Data for this task
- - - - -

# Clade-specific metabolism > Brassicaceae > glucosinolate degradation > nitrilase

Organism: Triticum turgidum
Source: MapMan bin assignment (PLAZA 5.0)

Genes assigned to this bin (5):
TRITD6Av1G150060 TRITD6Av1G150150 TRITD6Bv1G136470 TRITD6Bv1G136510 TRITD6Av1G150130

Identifier: 30.1.2.5
Parent terms: is a Clade-specific metabolism > Brassicaceae > glucosinolate degradation
Pathway: Lysine degradation - Niabella defluvii
KEGG pathway ndf00310
Organism: Niabella defluvii (Prokaryotes > Bacteria > Bacteroidota > Niabella)
Only part of this genome's gene assignments is listed here.
Class: Metabolism > Amino acid metabolism

Reactions
* L-2-Aminoadipate 6-semialdehyde <=> L-2-Aminoadipate (R13037). Catalysed by L-aminoadipate-semialdehyde dehydrogenase: KRR40_39775.
Fe-Mo cofactor biosynthesis in Megasphaera micronuciformis F0359

Class: Cofactor biosynthesis. Proteins placed by automatic annotation (unreviewed entries).

Other members. Genes: HMPREF9429_00437 (E2ZAI0)
Organism: Rhizobium chutanense. Proteins placed by automatic annotation (unreviewed entries).

Other members. Genes: CO666_32380 (A0A2A6J1C8), nifN (CO666_32385, A0A2A6J1Q7), CO666_24635 (A0A2A6J5T4)

Pathway: Fe-Mo cofactor biosynthesis (cofactor biosynthesis) in Rhizobium chutanense.
Glutamate metabolism in Litoreibacter albidus DSM 26922
Subsystem of EMBL GEMs Litoreibacter albidus DSM 26922, a genome-scale metabolic model of Litoreibacter albidus DSM 26922. It holds 4 reactions and 6 genes.
The model file names no subsystems; reactions are grouped by the subsystem or pathway that their identifiers have in BiGG, VMH, KEGG or MetaCyc.

reaction | equation | compartment | EC | gene rule | PMID
GLNS: Glutamine synthetase | ATP + L-Glutamate + Ammonium → ADP + L-Glutamine + H+ + Phosphate | cytosol | 6.3.1.2 | WP_089944518.1 or WP_089944885.1 | -
GLUN: Glutaminase | L-Glutamine + H2O → L-Glutamate + Ammonium | cytosol | 6.3.5.5 | WP_089946208.1 | -
GLUDxi: Glutamate dehydrogenase  NAD | L-Glutamate + H2O + NAD+ → 2-Oxoglutarate + H+ + NADH + Ammonium | cytosol | 1.4.1.4 | WP_089943889.1 | -
GLUSy: Glutamate synthase (NADPH) | 2-Oxoglutarate + L-Glutamine + H+ + NADPH → 2 L-Glutamate + NADP+ | cytosol | 1.4.1.13 | WP_089946520.1 and WP_089946522.1 | -

Genes: WP_089944518.1, WP_089944885.1, WP_089943889.1, WP_089946208.1, WP_089946520.1, WP_089946522.1
RNA biosynthesis > RNA polymerase III-dependent transcription > TFIIIe transcription factor complex > component NRPC13/RPC82
Zea mays, MapMan bin assignment (MapMan store resource 537)

Identifier: 15.4.5.1
Parent terms: is a RNA biosynthesis > RNA polymerase III-dependent transcription > TFIIIe transcription factor complex

Genes assigned to this bin (1):
- LOC103651514 (uncharacterized LOC103651514)
# Homologous recombination - Legionella lytica
KEGG pathway lly03440
Organism: Legionella lytica (Prokaryotes > Bacteria > other Gammaproteobacteria > Legionella)
Class: Genetic Information Processing > Replication and repair

Genes
  recJ (J2N86_08120): single-stranded-DNA-specific exonuclease RecJ [K07462; EC 3.1.-.-]
  ssb (J2N86_01555): single-stranded DNA-binding protein [K03111]
  recF (J2N86_00015): DNA replication/repair protein RecF [K03629]
  recO (J2N86_10805): DNA repair protein RecO [K03584]
  recR (J2N86_12375): recombination protein RecR [K06187]
  recA (J2N86_06840): recombinase RecA [K03553]
  polA (J2N86_13015): DNA polymerase I [K02335; EC 2.7.7.7]
  ruvA (J2N86_07075): Holliday junction branch migration protein RuvA [K03550]
  ruvB (J2N86_07785): Holliday junction branch migration DNA helicase RuvB [K03551; EC 5.6.2.4]
  ruvC (J2N86_07070): crossover junction endodeoxyribonuclease RuvC [K01159; EC 3.1.21.10]
  recG (J2N86_11845): ATP-dependent DNA helicase RecG [K03655; EC 5.6.2.4]
  dnaE (J2N86_10680): DNA polymerase III subunit alpha [K02337; EC 2.7.7.7]
  J2N86_00010: DNA polymerase III subunit beta [K02338; EC 2.7.7.7]
  dnaX (J2N86_12365): DNA polymerase III subunit gamma/tau [K02343; EC 2.7.7.7]
  holA (J2N86_07275): DNA polymerase III subunit delta [K02340; EC 2.7.7.7]
  J2N86_09305: DNA polymerase III subunit [K02341; EC 2.7.7.7]
  dnaQ (J2N86_09390): DNA polymerase III subunit epsilon [K02342; EC 2.7.7.7]
  J2N86_02720: DNA polymerase III subunit chi [K02339; EC 2.7.7.7]
  J2N86_00715: primosomal protein N' [K04066; EC 5.6.2.4]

- - - - -

Work to complete
Take every line from the listing above that includes the word "Oxoglutarate" and copy it.

Response
GLUDxi: Glutamate dehydrogenase  NAD | L-Glutamate + H2O + NAD+ → 2-Oxoglutarate + H+ + NADH + Ammonium | cytosol | 1.4.1.4 | WP_089943889.1 | -
GLUSy: Glutamate synthase (NADPH) | 2-Oxoglutarate + L-Glutamine + H+ + NADPH → 2 L-Glutamate + NADP+ | cytosol | 1.4.1.13 | WP_089946520.1 and WP_089946522.1 | -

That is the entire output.